Schon vor einiger Zeit hatte Carlsen einen Aufruf an Indie-Autoren gestartet: gesucht wurden Serials, Kurzgeschichten und Romane für die neuen Imprints. Dank digitalem Vertrieb konnte der Hamburger Verlag attraktive Konditionen bieten, so winken nicht nur bis zu 50 Prozent Tantiemen, sondern auch ein Vorschuss sowie besondere Marketing-Möglichkeiten via Social Media. Für das Herzschmerz-Label will man mit der Leser- & Autoren-Community „bittersweet.de“ kooperieren, für das Thriller- und Horror-Genre soll ein eigenes Portal aufgebaut werden. Ein professionelles Lektorat wie auch Design sind selbstverständlich inklusive – man reagiere schließlich „auf Self-Publishing mit Qualität“, behauptet die Pressemitteilung.
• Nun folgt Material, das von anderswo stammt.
Organism: Homo sapiens
Source: Harmonizome dataset HMDB Metabolites of Enzymes
Set type: metabolite
Association: protein-metabolite associations by manual literature curation
Measurement: association by literature curation

Genes (34):
- APOA1 (apolipoprotein A1)
- APOA4 (apolipoprotein A4)
- APOA5 (apolipoprotein A5)
- APOB (apolipoprotein B)
- APOC3 (apolipoprotein C3)
- APOE (apolipoprotein E)
- CD36 (CD36 molecule (CD36 blood group))
- CEL (carboxyl ester lipase)
- CES1 (carboxylesterase 1)
- CETP (cholesteryl ester transfer protein)
- CPT1A (carnitine palmitoyltransferase 1A)
- CPT1B (carnitine palmitoyltransferase 1B)
- CPT2 (carnitine palmitoyltransferase 2)
- DGAT1 (diacylglycerol O-acyltransferase 1)
- DGAT2 (diacylglycerol O-acyltransferase 2)
- LIPA (lipase A, lysosomal acid type)
- LIPC (lipase C, hepatic type)
- LIPE (lipase E, hormone sensitive type)
- LIPF (lipase F, gastric type)
- LIPG (lipase G, endothelial type)
- LPL (lipoprotein lipase)
- MGLL (monoglyceride lipase)
- MOGAT1 (monoacylglycerol O-acyltransferase 1)
- MOGAT2 (monoacylglycerol O-acyltransferase 2)
- MOGAT3 (monoacylglycerol O-acyltransferase 3)
- MTTP (microsomal triglyceride transfer protein)
- P4HB (prolyl 4-hydroxylase subunit beta)
- PLB1 (phospholipase B1)
- PNLIP (pancreatic lipase)
- PNLIPRP1 (pancreatic lipase related protein 1)
- PNLIPRP2 (pancreatic lipase related protein 2 (gene/pseudogene))
- PNPLA3 (patatin like domain 3, 1-acylglycerol-3-phosphate O-acyltransferase)
- PNPLA4 (patatin like domain 4, phospholipase and triacylglycerol lipase)
- SLC27A1 (solute carrier family 27 member 1)

Gene set: TG(20:1(11Z)/20:0/20:4(5Z,8Z,11Z,14Z))
Link: http://www.hmdb.ca/metabolites/HMDB50384
menstrual
Homo sapiens, Harmonizome dataset GeneRIF Biological Term Annotations

Set type: biological term
Association: gene-biological term associations from literature-supported statements describing functions of genes
Measurement: association by literature curation

Genes (153):
ABCB1, ACP5, ADA, ADAM17, ADAR, ADIPOQ, ADM, AGR2, AIMP1, AKR1B1, AKT1, AMH, AOC1, ATP1A2, ATP2B1, BCL2, BDNF, BGLAP, BSG, C3, CAPN5, CCK, CCL2, CCL3, CCL5,
CEBPB, CGA, CNR1, CNR2, CRP, CX3CL1, CX3CR1, CXCL12, CXCR4, CYP17A1, CYP19A1, CYP3A7, DCN, DDX3X, DEFB4A, DFFA, DNMT1, DNMT3A, DNMT3B, EGLN2, EPO, EPOR, ESR1, ESR2, ESRRB,
F2RL1, F7, FAAH, FAS, FGF1, FGFR2, FKBP5, FLT1, FOXO1, FSHB, FSHR, GCG, HIF1A, HLA-G, HOXA10, HOXA11, HPSE, HSD11B1, HSD17B1, IGF1, IL1B, IL1R1, IL1RAP, IL1RN, IL23A,
IL6, INHA, INHBB, INS, JUN, KIR2DL4, KISS1, LEFTY1, LEP, LEPR, LGALS7, LHCGR, LPAR3, MIF, MIR181A1, MIR98, MMP1, MMP2, MMP26, MMP7, MMP9, MSH2, MUC1, MUC16, MUC4,
NAPEPLD, NCAM1, NEU1, NODAL, NPM1, NPY, NRP1, NUDT9, P4HTM, PAEP, PEPD, PGR, PGRMC1, PI3, PIK3CG, POSTN, POU5F1, PRL, PTGS2, PTK2, RAI1, RXFP1, S100A4, S100P, SDC1,
SDC4, SELL, SERPINE1, SERPINF1, SKP2, SLC24A3, SLC8A1, SLPI, STMN1, TG, TGFB2, TGFB3, TIMP1, TIMP3, TLR2, TLR3, TLR4, TLR9, TNF, TNFRSF6B, TNFSF13B, TPH2, TPO, TRPV6, TSHR,
VCAM1, VEGFA, VHL
Organism: Mus musculus
Source: miEAA, GO Annotations indirect mature

microRNAs (11):
mmu-miR-1199-5p, mmu-miR-148a-3p, mmu-miR-185-5p, mmu-miR-340-5p, mmu-miR-3473a, mmu-miR-34b-5p, mmu-miR-539-5p, mmu-miR-706, mmu-miR-714, mmu-miR-741-3p, mmu-miR-882

microRNA set: negative regulation of hydrogen peroxide-mediated programmed cell death (GO:1901299)
Set: LIN28B
Species: Homo sapiens
Database: Enrichr library huMAP
Set type: proteins that physically interact with the named protein or belong to its complex
Resource: http://proteincomplexes.org/

Genes (52):
- BMS1 (BMS1 ribosome biogenesis factor)
- BRIX1 (biogenesis of ribosomes BRX1)
- C1orf35 (chromosome 1 open reading frame 35)
- CCDC137 (coiled-coil domain containing 137)
- DDX21 (DExD-box helicase 21)
- DDX24 (DEAD-box helicase 24)
- DDX27 (DEAD-box helicase 27)
- DDX31 (DEAD-box helicase 31)
- DHX30 (DExH-box helicase 30)
- DKC1 (dyskerin pseudouridine synthase 1)
- EBNA1BP2 (EBNA1 binding protein 2)
- FTSJ3 (FtsJ RNA 2'-O-methyltransferase 3)
- GNL3 (G protein nucleolar 3)
- GTPBP4 (GTP binding protein 4)
- GZF1 (GDNF inducible zinc finger protein 1)
- IGF2BP3 (insulin like growth factor 2 mRNA binding protein 3)
- IMP3 (IMP U3 small nucleolar ribonucleoprotein 3)
- LARP1 (La ribonucleoprotein 1, translational regulator)
- LARP7 (La ribonucleoprotein 7, transcriptional regulator)
- LLPH (LLP homolog, long-term synaptic facilitation factor)
- LYAR (Ly1 antibody reactive)
- MOV10 (Mov10 RNA helicase)
- MPHOSPH10 (M-phase phosphoprotein 10)
- MRPS26 (mitochondrial ribosomal protein S26)
- MRTO4 (MRT4 homolog, ribosome maturation factor)
- MYBBP1A (MYB binding protein 1a)
- NOP16 (NOP16 nucleolar protein)
- NOP53 (NOP53 ribosome biogenesis factor)
- NSA2 (NSA2 ribosome biogenesis factor)
- NSD2 (nuclear receptor binding SET domain protein 2)
- PABPC4 (poly(A) binding protein cytoplasmic 4)
- RBM28 (RNA binding motif protein 28)
- REXO4 (RNA exonuclease 4)
- RPF2 (ribosome production factor 2 homolog)
- RPL17 (ribosomal protein L17)
- RPL26 (ribosomal protein L26)
- RPL26L1 (ribosomal protein L26 like 1)
- RPS13 (ribosomal protein S13)
- RPS24 (ribosomal protein S24)
- RPS5 (ribosomal protein S5)
- RRP8 (ribosomal RNA processing 8)
- RRP9 (ribosomal RNA processing 9, U3 small nucleolar RNA binding protein)
- RRS1 (regulator of ribosome synthesis 1)
- SF3B2 (splicing factor 3b subunit 2)
- STAU2 (staufen double-stranded RNA binding protein 2)
- SURF6 (surfeit 6)
- TENT4B (terminal nucleotidyltransferase 4B)
- UPF1 (UPF1 RNA helicase and ATPase)
- ZC3HAV1 (zinc finger CCCH-type containing, antiviral 1)
- ZCCHC3 (zinc finger CCHC-type containing 3)
- ZNF574 (zinc finger protein 574)
- ZNF771 (zinc finger protein 771)
glycerophospholipid biosynthetic process
Caenorhabditis elegans, Gene Ontology annotations

The chemical reactions and pathways resulting in the formation of glycerophospholipids, any derivative of glycerophosphate that contains at least one O-acyl, O-alkyl, or O-alkenyl group attached to the glycerol residue.

Identifier: GO:0046474
Synonyms: glycerophospholipid anabolism; glycerophospholipid biosynthesis; glycerophospholipid formation; glycerophospholipid synthesis; phosphoglyceride biosynthesis; phosphoglyceride biosynthetic process
Parent terms: is a glycerophospholipid metabolic process; is a phospholipid biosynthetic process; is a glycerolipid biosynthetic process
Child terms with annotated genes: GPI anchor biosynthetic process (29); phosphatidylethanolamine biosynthetic process (14); phosphatidic acid biosynthetic process (9); phosphatidylglycerol biosynthetic process (3); phosphatidylcholine biosynthetic process (11); phosphatidylserine biosynthetic process (3); phosphatidylinositol biosynthetic process (3); CDP-diacylglycerol biosynthetic process (6); phosphatidylinositol phosphate biosynthetic process (23)
Aspect: biological process
Evidence codes: IBA biological aspect of ancestor

Genes annotated directly (1):
- H32C10.1 (Cat eye syndrome critical region protein 5;Host attachment protein): involved in, IBA

Further genes annotated to more specific terms (90):
abhd-5.1, abhd-5.2, acl-1, acl-12, acl-2, acl-6, age-1, arv-1, atl-1, bus-24, C14B9.3, C56A3.8, cdgs-1, cept-1, cept-2, cka-1, cka-2, ckb-1, ckb-2, ckb-3, ckb-4, ckc-1, crls-1, D1069.3, dgk-3,
dgk-4, dgk-5, ept-1, F30A10.3, F35C11.4, F36H9.5, F49E12.12, F49E8.8, figo-1, inpp-4B, lfe-2, lid-1, mboa-6, mboa-7, mppe-1, pcyt-1, pcyt-2.1, pcyt-2.2, pgap-2, pgap-3, pgs-1, pifk-1A, pifk-1B, piga-1, pigb-1,
pigc-1, pigg-1, pigk-1, pigl-1, pigm-1, pign-1, pigo-1, pigq-1, pigs-1, pigu-1, pigv-1, pigw-1, piki-1, pisy-1, pld-1, pmt-1, pmt-2, ppk-1, ppk-2, ppk-3, psd-1, pssy-1, pssy-2, T20F7.3, T23B12.5,
T23G11.7, ttc-7, ttx-7, unc-26, vacl-14, vps-34, Y18H1A.11, Y22D7AR.6, Y34B4A.2, Y38F1A.8, Y48E1B.17, Y71F9B.2, ZC8.6, ZK185.4, ZK792.7
Set: serine transport
Species: Homo sapiens
Database: Harmonizome dataset GO Biological Process Annotations 2025
Description: The directed movement of L-serine, 2-amino-3-hydroxypropanoic acid, into, out of or within a cell, or between cells, by means of some agent such as a transporter or pore. (Gene Ontology, GO_0032329)
Link: http://amigo.geneontology.org/amigo/term/GO:0032329
Set type: biological process
Association: gene-biological process associations from curated gene annotations
Measurement: association by literature curation

Genes (7):
- SFXN1 (sideroflexin 1)
- SFXN2 (sideroflexin 2)
- SFXN3 (sideroflexin 3)
- SLC1A4 (solute carrier family 1 member 4)
- SLC38A2 (solute carrier family 38 member 2)
- SLC38A5 (solute carrier family 38 member 5)
- SLC7A10 (solute carrier family 7 member 10)
membranoproliferative glomerulonephritis
Homo sapiens, GenCC gene-disease validity submissions

Identifier: MONDO:0002461

Genes (1):
- DGKE (diacylglycerol kinase epsilon): definitive (autosomal recessive, ClinGen) PMID:23274426 PMID:23542698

Carlsen setzt auf das Gesetz der Serie

Solche Dienstleistungen gibt’s natürlich auch längst jenseits von Verlagen – für neu eingeworbene Indie-AutorInnen wie etwa Jennifer Jäger, Fabian Lutz oder Judith Hüller dürfte somit wohl vor allem eins im Vordergrund gestanden haben: die weitaus besseren Vermarktungs- und Umsatzmöglichkeiten, die ein renommierter Verlag wie Carlsen verspricht. Erst recht natürlich, wenn es im Verlauf der Kooperation nicht bei einem One-Hit-Wonder bleibt. Nicht umsonst haben die Hamburger wohl auch nach lohnenden Ideen für Serien gefahndet, und sind fündig geworden: „Zombifiziert“ von Fabian Lutz etwa ist als „Band 1“ angekündigt, ebenso Sandra Regniers „Geheimes Vermächtnis des Pan“. Für Nachschub dürfte somit gesorgt sein. Während beide Labels mit jeweils zehn Titeln gelauncht werden, sind im monatlichen Rhythmus je fünf Neuerscheinungen geplant.

Cover-Abb.: Carlsen Verlag

Veröffentlicht von

Ansgar Warner

Ansgar Warner arbeitet als freier Autor im Medienbüro Mitte (Berlin). Neben diversen Brotarbeiten für Presse & Rundfunk bloggt er hier rund um's Thema Elektronisches Lesen. Die spannende (Vor-)Geschichte der elektronischen Bücher erzählt Ansgar in "Vom Buch zum Byte". Praktische Infos für Autoren, Verleger & alle E-Reading-Interessierten vermittelt das "e-book & e-reader abc".

Ein Gedanke zu „Impress & Instant Books: Neue Digital-Only-Imprints von Carlsen umwerben unabhängige Autoren“

  1. Lieber Ansgar,
    du bereicherst mit deinen Artikeln die Weblandschaft und machst guten Jounralismus. Manchmal solltest du aber etwas genauer hinsehen. Einfach die laute Pressemitteilung von Carlsen zitieren, statt selber mal nachzusehen? „Auf Selfpublishing reagieren wir mit Qualität“, sagt Carlsen. Ach ja? Technisch: Es wird ein Template zum Erstellen der epub benutzt, der Text ist durchgänig bold, das ist sehr viel billiger als die meisten Selfpublisher ihre Bücher erstellen lassen. Lektorat? Ein inhaltliches findet sowieso nicht statt, Logikfehler bleiben und das Korrektorat ist schlampig, es beliben haufenweise Rechtschreibfehler im Text. Ärgerlich, dass die Lesercommunitiy die Bücher für Selfpublisherbücher hält und dann in den Kritiken auf die Fehlerhöhe hinweist. Und, ach ja, wir sprachen noch gar nicht vom Inhalt … aber das sollte man bei einem Großteil dieser Bücher wohl tatsächlich besser nicht tun. All the best – die Redbugx

Kommentare sind geschlossen.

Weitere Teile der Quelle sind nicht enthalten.